Data for review:
Glycine, serine and threonine metabolism in Toxoplasma gondii ME49
Subsystem of model_Tgondii_diamond (BioSystemsUM/merlinv4_paper), a genome-scale metabolic model of Toxoplasma gondii ME49. It holds 21 reactions and 22 genes.

1. 2-Phospho-D-glycerate <=> 3-Phospho-D-glycerate, EC 5.4.2.12, 5.4.2.11
   2-Phospho-D-glycerate <=> 3-Phospho-D-glycerate  (inside)
   Genes: PGMII [TGME49_297060]

2. 3-Phospho-D-glycerate + NAD+ <=> 3-Phosphonooxypyruvate + NADH + H+, EC 1.1.1.95
   NAD+ + 3-Phospho-D-glycerate <=> 3-Phosphonooxypyruvate + H+ + NADH  (inside)
   Genes: TGME49_239820

3. O-Phospho-L-serine + 2-Oxoglutarate <=> 3-Phosphonooxypyruvate + L-Glutamate, EC 2.6.1.52
   O-Phospho-L-serine + 2-Oxoglutarate <=> 3-Phosphonooxypyruvate + L-Glutamate  (inside)
   Genes: TGME49_218780

4. Glycine + 2-Oxoglutarate <=> Glyoxylate + L-Glutamate, EC 2.6.1.44, 2.6.1.4
   Glycine + 2-Oxoglutarate <=> L-Glutamate + Glyoxylate  (inside)
   Genes: TGME49_264030

5. Choline + NAD+ <=> Betaine aldehyde + NADH + H+, EC 1.1.1.1
   Choline + NAD+ <=> H+ + Betaine aldehyde + NADH  (inside)
   Genes: TGME49_311780

6. Choline + NADP+ <=> Betaine aldehyde + NADPH + H+, EC 1.1.1.1
   Choline + NADP+ <=> H+ + Betaine aldehyde + NADPH  (inside)
   Genes: TGME49_311780

7. Succinyl-CoA + Glycine <=> 5-Aminolevulinate + CoA + CO2, EC 2.3.1.37
   Glycine + Succinyl-CoA <=> 5-Aminolevulinate + CO2 + CoA  (inside)
   Genes: TGME49_258690

8. Aminoacetone + CO2 <=> L-2-Amino-3-oxobutanoic acid, EC 1.1.1.381
   Aminoacetone + CO2 <=> L-2-Amino-3-oxobutanoic acid  (inside)

9. ATP + L-Homoserine <=> ADP + O-Phospho-L-homoserine, EC 2.7.1.39
   ATP + L-Homoserine <=> ADP + O-Phospho-L-homoserine  (inside)
   Genes: TGME49_216640

10. L-Aspartate 4-semialdehyde + Orthophosphate + NADP+ <=> 4-Phospho-L-aspartate + NADPH + H+, EC 1.2.1.11
   NADP+ + L-Aspartate 4-semialdehyde + Orthophosphate <=> H+ + 4-Phospho-L-aspartate + NADPH  (inside)
   Genes: TGME49_205420

11. ATP + L-Aspartate <=> ADP + 4-Phospho-L-aspartate, EC 2.7.2.4
   L-Aspartate + ATP <=> ADP + 4-Phospho-L-aspartate  (inside)
   Genes: TGME49_227090

12. D-Glycerate + NADP+ <=> Hydroxypyruvate + NADPH + H+, EC 1.1.1.79, 1.1.1.81
   D-Glycerate + NADP+ <=> H+ + NADPH + Hydroxypyruvate  (inside)
   Genes: TGME49_214760

13. O-Phospho-L-serine + H2O <=> L-Serine + Orthophosphate, EC 3.1.3.3
   H2O + O-Phospho-L-serine <=> L-Serine + Orthophosphate  (inside)
   Genes: TGME49_222900

14. L-Serine + Hydrogen sulfide <=> L-Cysteine + H2O, EC 4.2.1.22
   Hydrogen sulfide + L-Serine <=> H2O + L-Cysteine  (inside)
   Genes: TGME49_259180 or TGME49_325200

15. L-Cystathionine + H2O <=> L-Cysteine + Ammonia + 2-Oxobutanoate, EC 4.4.1.1
   H2O + L-Cystathionine <=> 2-Oxobutanoate + Ammonia + L-Cysteine  (inside)
   Genes: TGME49_312930

16. CDP-diacylglycerol + L-Serine <=> CMP + Phosphatidylserine, EC 2.7.8.8
   L-Serine + CDP-diacylglycerol <=> CMP + Phosphatidylserine  (inside)
   Genes: TGME49_261480

17. 5,10-Methylenetetrahydrofolate + Glycine + H2O <=> Tetrahydrofolate + L-Serine, EC 2.1.2.1
   Glycine + H2O + 5,10-Methylenetetrahydrofolate <=> L-Serine + Tetrahydrofolate  (inside)
   Genes: TGME49_234190

18. L-Serine + L-Homocysteine <=> L-Cystathionine + H2O, EC 4.2.1.22
   L-Serine + L-Homocysteine <=> H2O + L-Cystathionine  (inside)
   Genes: TGME49_259180 or TGME49_278910

19. [Protein]-S8-aminomethyldihydrolipoyllysine + Tetrahydrofolate <=> Dihydrolipoylprotein + 5,10-Methylenetetrahydrofolate + Ammonia, EC 2.1.2.10
   [Protein]-S8-aminomethyldihydrolipoyllysine + Tetrahydrofolate <=> Ammonia + Dihydrolipoylprotein + 5,10-Methylenetetrahydrofolate  (inside)
   Genes: TGME49_237470 or TGME49_283820

20. Dihydrolipoylprotein + NAD+ <=> Lipoylprotein + NADH + H+, EC 1.8.1.4
   Dihydrolipoylprotein + NAD+ <=> H+ + NADH + Lipoylprotein  (inside)
   Genes: PDHE3II [TGME49_206470] or PDHE3I [TGME49_305980]

21. Aminoacetone + H2O + Oxygen <=> Methylglyoxal + Ammonia + Hydrogen peroxide, EC 1.4.3.4, 1.4.3.21
   H2O + Oxygen + Aminoacetone <=> Ammonia + Methylglyoxal + Hydrogen peroxide  (inside)
   Genes: LSD1 [TGME49_242415]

Task details:
For the records above, state how many lines contain "Orthophosphate". Add nothing to the number.

Response to this task:
4